Stored entries
= Beginning of Section =

Receptor: Itga2
Organism: Mus musculus
Protein name: Integrin alpha-2

Ligands in cell-cell communication lists:
- Tnc (Tenascin): listed by Cain 2020, CellTalkDB, ConnectomeDB2025, LIANA mouse consensus, NicheNet v1, OmniPath ligrecextra, Skelly 2018; inferred from the human pair; predicted; stimulation; PMID 26055518, 9219848
- Chad (Chondroadherin): listed by Cain 2020, CellTalkDB, ConnectomeDB2025, NicheNet v1, OmniPath ligrecextra, Skelly 2018; inferred from the human pair; stimulation; PMID 24616121, 9281592
- Col2a1 (Collagen alpha-1(II) chain): listed by Cain 2020, CellTalkDB, ConnectomeDB2025, NicheNet v1, OmniPath ligrecextra, Skelly 2018; inferred from the human pair; stimulation; PMID 10986291, 10713152, 16043429, 7520045, 7688313, 23922814
- Fn1 (Fibronectin): listed by Cain 2020, ConnectomeDB2025, LIANA mouse consensus, NicheNet v1, OmniPath ligrecextra, Skelly 2018; inferred from the human pair; stimulation; PMID 7688313
- Lama1 (Laminin subunit alpha-1): listed by Cain 2020, CellTalkDB, ConnectomeDB2025, NicheNet v1, OmniPath ligrecextra, Skelly 2018; inferred from the human pair; stimulation; PMID 9688542
- Col1a1 (Collagen alpha-1(I) chain): listed by Cain 2020, ConnectomeDB2025, NicheNet v1, OmniPath ligrecextra, Skelly 2018; inferred from the human pair; stimulation; PMID 16043429, 33026975, 7688313, 11856343, 11359786, 2156854, 10617582
- Col1a2 (Collagen alpha-2(I) chain): listed by Cain 2020, CellTalkDB, ConnectomeDB2025, OmniPath ligrecextra, Skelly 2018; inferred from the human pair; stimulation; PMID 23132859, 16043429, 33026975, 2156854, 17485091
- Col4a3 (Collagen alpha-3(IV) chain): listed by Cain 2020, CellTalkDB, ConnectomeDB2025, OmniPath ligrecextra, Skelly 2018; inferred from the human pair; PMID 24480069, 10381815, 12123670, 32196115
- Col8a1 (Collagen alpha-1(VIII) chain): listed by Cain 2020, CellTalkDB, ConnectomeDB2025, OmniPath ligrecextra, Skelly 2018; inferred from the human pair; PMID 12482545, 10666376, 16713569
- Hspg2 (Basement membrane-specific heparan sulfate proteoglycan core protein): listed by Cain 2020, ConnectomeDB2025, LIANA mouse consensus, NicheNet v1, Skelly 2018; inferred from the human pair; predicted; PMID 15240572, 24509440
- Lama2 (Laminin subunit alpha-2): listed by Cain 2020, CellTalkDB, ConnectomeDB2025, OmniPath ligrecextra, Skelly 2018; inferred from the human pair; stimulation; PMID 9688542, 9361014, 32196115
- Col11a1 (Collagen alpha-1(XI) chain): listed by Cain 2020, ConnectomeDB2025, OmniPath ligrecextra, Skelly 2018; inferred from the human pair; stimulation; PMID 36233024, 32196115
- Col3a1 (Collagen alpha-1(III) chain): listed by Cain 2020, ConnectomeDB2025, OmniPath ligrecextra, Skelly 2018; inferred from the human pair; stimulation; PMID 14970208, 16043429, 33026975
- Col4a1 (Collagen alpha-1(IV) chain): listed by Cain 2020, ConnectomeDB2025, OmniPath ligrecextra, Skelly 2018; inferred from the human pair; stimulation; PMID 10381815, 33026975, 23922814, 15647274, 10617582
- Col4a4 (Collagen alpha-4(IV) chain): listed by Cain 2020, ConnectomeDB2025, OmniPath ligrecextra, Skelly 2018; inferred from the human pair; stimulation; PMID 10381815, 12123670, 32196115
- Lamb1 (Laminin subunit beta-1): listed by Cain 2020, NicheNet v1, OmniPath ligrecextra, Skelly 2018; predicted; stimulation; PMID 32196115
- Lamc3 (Laminin subunit gamma-3): listed by Cain 2020, NicheNet v1, OmniPath ligrecextra, Skelly 2018; stimulation; PMID 32196115
- Col4a5 (Collagen alpha-5(IV) chain): listed by Cain 2020, ConnectomeDB2025, Skelly 2018; inferred from the human pair; PMID 10381815
- Col4a6: listed by Cain 2020, ConnectomeDB2025, Skelly 2018; inferred from the human pair; PMID 10381815, 12123670
- Col6a1 (Collagen alpha-1(VI) chain): listed by Cain 2020, OmniPath ligrecextra, Skelly 2018; stimulation; PMID 32196115
- Col7a1 (Collagen alpha-1(VII) chain): listed by Cain 2020, OmniPath ligrecextra, Skelly 2018; PMID 32196115
- Dusp18 (Dual specificity protein phosphatase 18): listed by Cain 2020, NicheNet v1, OmniPath ligrecextra; stimulation
- Lama5 (Laminin subunit alpha-5): listed by Cain 2020, OmniPath ligrecextra, Skelly 2018; stimulation; PMID 32196115
- Lamb3 (Laminin subunit beta-3): listed by Cain 2020, OmniPath ligrecextra, Skelly 2018; stimulation; PMID 32196115
- Lamc2 (Laminin subunit gamma-2): listed by Cain 2020, NicheNet v1, Skelly 2018; predicted
- Mmp1a (Interstitial collagenase A): listed by ConnectomeDB2025, LIANA mouse consensus, OmniPath ligrecextra; inferred from the human pair; PMID 11359774, 11359786
- Col6a2 (Collagen alpha-2(VI) chain): listed by Cain 2020, Skelly 2018
- Col6a3: listed by Cain 2020, Skelly 2018
- Lamc1 (Laminin subunit gamma-1): listed by Cain 2020, Skelly 2018
- B1AVK5: listed by OmniPath ligrecextra; stimulation; PMID 32196115, 10381815
- Cdh1 (Cadherin-1): listed by ConnectomeDB2025; inferred from the human pair; PMID 12392763
- Col11a2 (Collagen alpha-2(XI) chain): listed by ConnectomeDB2025; inferred from the human pair; PMID 36233024
- Col4a2 (Collagen alpha-2(IV) chain): listed by ConnectomeDB2025; inferred from the human pair; PMID 10381815, 12123670
- Col5a1 (Collagen alpha-1(V) chain): listed by ConnectomeDB2025; inferred from the human pair; PMID 14970208
- D3YWD1: listed by OmniPath ligrecextra; stimulation; PMID 32196115
- D3Z7D5: listed by OmniPath ligrecextra; stimulation; PMID 32196115
- E9PZ16: listed by OmniPath ligrecextra; stimulation; PMID 15240572
- F2 (Prothrombin): listed by Yuzwa 2016
- F8VQJ3: listed by OmniPath ligrecextra; stimulation; PMID 32196115
- G5E874: listed by OmniPath ligrecextra; stimulation; PMID 32196115
- G5E8A9: listed by OmniPath ligrecextra; PMID 11359774, 11359786
- Itgb1 (Integrin beta-1): listed by NicheNet v1; predicted
- Lgals3 (Galectin-3): listed by NicheNet v1; predicted
- PF4V1: listed by Yuzwa 2016
- Ppbp: listed by Yuzwa 2016
- Q63ZW6: listed by OmniPath ligrecextra; PMID 32196115, 10381815
- Thbs1 (Thrombospondin-1): listed by CellTalkDB; PMID 9529384, 10397731
- Ttr (Transthyretin): listed by Yuzwa 2016
- Vegfd (Vascular endothelial growth factor D): listed by OmniPath ligrecextra; PMID 32196115
- Vwf (von Willebrand factor): listed by CellTalkDB; PMID 20371742
mortality factor 4-like protein 1
KEGG ortholog K11339
Symbol: MORF4L1, MRG15, EAF3

Pathways
ATP-dependent chromatin remodeling (map03082)

Functional classification
KEGG Orthology (KO) > Brite Hierarchies > Protein families: genetic information processing > Chromosome and associated proteins
KEGG Orthology (KO) > Brite Hierarchies > Protein families: genetic information processing > DNA repair and recombination proteins
Chromosome and associated proteins > Eukaryotic type > Histone modification proteins > HAT complexes > TIP60 complex
Chromosome and associated proteins > Eukaryotic type > Histone modification proteins > HAT complexes > NuA4 complex
DNA repair and recombination proteins > Eukaryotic type > DSBR (double strand breaks repair) > HR (homologous recombination) > Other HR factors

Genes in model organisms
Homo sapiens (human): MORF4L1
Mus musculus (house mouse): Morf4l1, Morf4l1b
Drosophila melanogaster (fruit fly): MRG15
Caenorhabditis elegans (nematode): mrg-1
Saccharomyces cerevisiae (budding yeast): EAF3
Arabidopsis thaliana (thale cress): AT1G02740, AT4G37280
Rattus norvegicus (rat): Morf4l1
Danio rerio (zebrafish): morf4l1
Schizosaccharomyces pombe (fission yeast): alp13
Oryza sativa japonica (Japanese rice): 4334885, 4350689

References
Doyon Y et al. Structural and functional conservation of the NuA4 histone acetyltransferase complex from yeast to humans. Mol Cell Biol 24:1884-96 (2004) doi:10.1128/MCB.24.5.1884-1896.2004
Hayakawa T et al. MRG15 binds directly to PALB2 and stimulates homology-directed repair of chromosomal breaks. J Cell Sci 123:1124-30 (2010) doi:10.1242/jcs.060178
A drug

Properties
* Formula: C22H23NS
* Exact mass: 333.1551
* Mol weight: 333.4897

Efficacy
* Antiparkinsonian, Muscarinic acetylcholine receptor antagonist

Pathways of the targets
* Neuroactive ligand-receptor interaction (hsa04080)
* Cholinergic synapse (hsa04725)

Class
* Neuropsychiatric agent
* DG01491  Muscarinic cholinergic receptor antagonist
* DG01745  Anticholinergic antiparkinson agent

The drug described above: Tropatepine (INN)
KEGG drug D07303

Classification
* Anatomical Therapeutic Chemical (ATC) classification > N NERVOUS SYSTEM > N04 ANTI-PARKINSON DRUGS > N04A ANTICHOLINERGIC AGENTS > N04AA Tertiary amines > N04AA12 Tropatepine
* Drug groups > Neuropsychiatric agent > DG01491  Muscarinic cholinergic receptor antagonist > DG01745  Anticholinergic antiparkinson agent > DG00858  Tropatepine
* Target-based classification of drugs > G Protein-coupled receptors > Rhodopsin family > Acetylcholine (muscarinic) > CHRM

Comment
* Atropine derivative; Tricyclic compound
* ATC code: N04AA12
* Chemical structure group: DG00858

Cross-references
* CAS: 27574-24-9
* PubChem: 51091640
* LigandBox: D07303
* NIKKAJI: J9.902C
A compound

Properties
Sequence: Ala Tyr Arg Pro Ser Glu Thr Leu Cys Gly Gly Glu Leu Val Asp Thr Leu Gln Phe Val Cys Gly Asp Arg Gly Phe Tyr Phe Ser Arg Pro Ala Ser Arg Val Ser Arg Arg Ser Arg Gly Ile Val Glu Glu Cys Cys Phe Arg Ser Cys Asp Leu Ala Leu Leu Glu Thr Tyr Cys Ala Thr Pro Ala Lys Ser Glu
Type: Peptide
Organism: Homo sapiens

Classification
Compounds with biological roles > Hormones and transmitters > Peptide hormones > Insulin-like growth factor 2
Bioactive peptides > Pancreatic peptides > Insulin / C-peptide

This compound is Insulin-like growth factor II.
KEGG compound C16132
Also called: Somatomedin A

Cross-references
PubChem: 47205442
ChEBI: 80344
NIKKAJI: J2.798.345F
A biochemical reaction

Equation:
14-Demethyllanosterol + 6 Ferrocytochrome b5 + 3 Oxygen + 6 H+ <=> 4alpha-Methylzymosterol-4-carboxylate + 6 Ferricytochrome b5 + 4 H2O

Compounds:
* H2O (C00001, H2O)
* Oxygen (C00007, O2)
* H+ (C00080, H)
* Ferricytochrome b5 (C00996)
* Ferrocytochrome b5 (C00999)
* 14-Demethyllanosterol (C05108, C29H48O)
* 4alpha-Methylzymosterol-4-carboxylate (C15808, C29H46O3)

Substrate-product pairs:
* NADPH / NADP+ (RC00001)
* 14-Demethyllanosterol / 4alpha-Methylzymosterol-4-carboxylate (RC01952)

Pathways:
* Steroid biosynthesis (map00100)
* Metabolic pathways (map01100)
* Biosynthesis of secondary metabolites (map01110)

Modules:
* Cholesterol biosynthesis, FPP => cholesterol (M00101)
* Ergocalciferol biosynthesis, FPP => ergosterol/ergocalciferol (M00102)

This reaction is 14-demethyllanosterol,ferrocytochrome-b5:oxygen oxidoreductase (hydroxylating).
KEGG reaction R07509

Enzymes:
* 1.14.13.73 Transferred to (EC 1.14.18.9)

Orthologs:
* methylsterol monooxygenase (MESO1, ERG25, K07750): human FAXDC2, MSMO1; budding yeast ERG25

= End of Section =

- **What you should do**: In the data above, which lines include "recombination"? Return those lines.

- **Answer to this exercise**:
KEGG Orthology (KO) > Brite Hierarchies > Protein families: genetic information processing > DNA repair and recombination proteins
DNA repair and recombination proteins > Eukaryotic type > DSBR (double strand breaks repair) > HR (homologous recombination) > Other HR factors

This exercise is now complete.